> _About this exercise_
Look through the records below and say how many lines include "pentadecatrienyl". Give only that number.

> _Provided records_
RHEA:26325: 5-pentadecatrienyl resorcinol O-methyltransferase

Enzyme classification: EC 2.1.1.n7, 5-pentadecatrienyl resorcinol O-methyltransferase
Equation: (8Z,11Z)-5-(pentadeca-8,11,14-trien-1-yl)resorcinol + S-adenosyl-L-methionine = (8Z,11Z)-5-(pentadeca- 8,11,14-trien-1-yl)resorcinol-3-methyl ether + S-adenosyl-L-homocysteine + H(+)
Participants:
- (8Z,11Z)-5-(pentadeca-8,11,14-trien-1-yl)resorcinol [5-(pentadeca-8,11,14-trien-1-yl)resorcinol]: CHEBI:52680; formula C21H30O2, charge 0; SMILES C=CC/C=C\C/C=C\CCCCCCCc1cc(O)cc(O)c1
- S-adenosyl-L-methionine [S-adenosyl-L-methionine zwitterion]: CHEBI:59789; formula C15H23N6O5S, charge 1; SMILES C[S+](CC[C@H]([NH3+])C(=O)[O-])C[C@H]1O[C@@H](n2cnc3c(N)ncnc32)[C@H](O)[C@@H]1O
- (8Z,11Z)-5-(pentadeca- 8,11,14-trien-1-yl)resorcinol-3-methyl ether [5-(pentadeca-8,11,14-trien-1-yl)resorcinol monomethyl ether]: CHEBI:52681; formula C22H32O2, charge 0; SMILES C=CC/C=C\C/C=C\CCCCCCCc1cc(O)cc(OC)c1
- S-adenosyl-L-homocysteine [S-adenosyl-L-homocysteine zwitterion]: CHEBI:57856; formula C14H20N6O5S, charge 0; SMILES Nc1ncnc2c1ncn2[C@@H]1O[C@H](CSCC[C@H]([NH3+])C(=O)[O-])[C@@H](O)[C@H]1O
- H(+) [hydron]: CHEBI:15378; formula H, charge 1; SMILES [H+]
Reaction SMILES (left to right): C=CC/C=C\C/C=C\CCCCCCCC1=CC(O)=CC(O)=C1.C[S+](CC[C@H]([NH3+])C(=O)[O-])C[C@H]1O[C@@H](N2C=NC3=C2N=CN=C3N)[C@H](O)[C@@H]1O>>C=CC/C=C\C/C=C\CCCCCCCC1=CC(OC)=CC(O)=C1.NC1=NC=NC2=C1N=CN2[C@@H]1O[C@H](CSCC[C@H]([NH3+])C(=O)[O-])[C@@H](O)[C@H]1O.[H+]
Status: approved, chemically balanced.
Gene Ontology function: GO:0102990 5-n-alk(en)ylresorcinol O-methyltransferase activity
Cross-references: MetaCyc RXN-9619

Enzymes curated in Swiss-Prot (1 proteins, 1 organisms):
- Sorghum bicolor (Sorghum) (Sorghum vulgare): OMT3, 5-pentadecatrienyl resorcinol O-methyltransferase (A8QW53; experimental; PMID:17998204)

Literature: PMID:17998204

> _Answer section_
3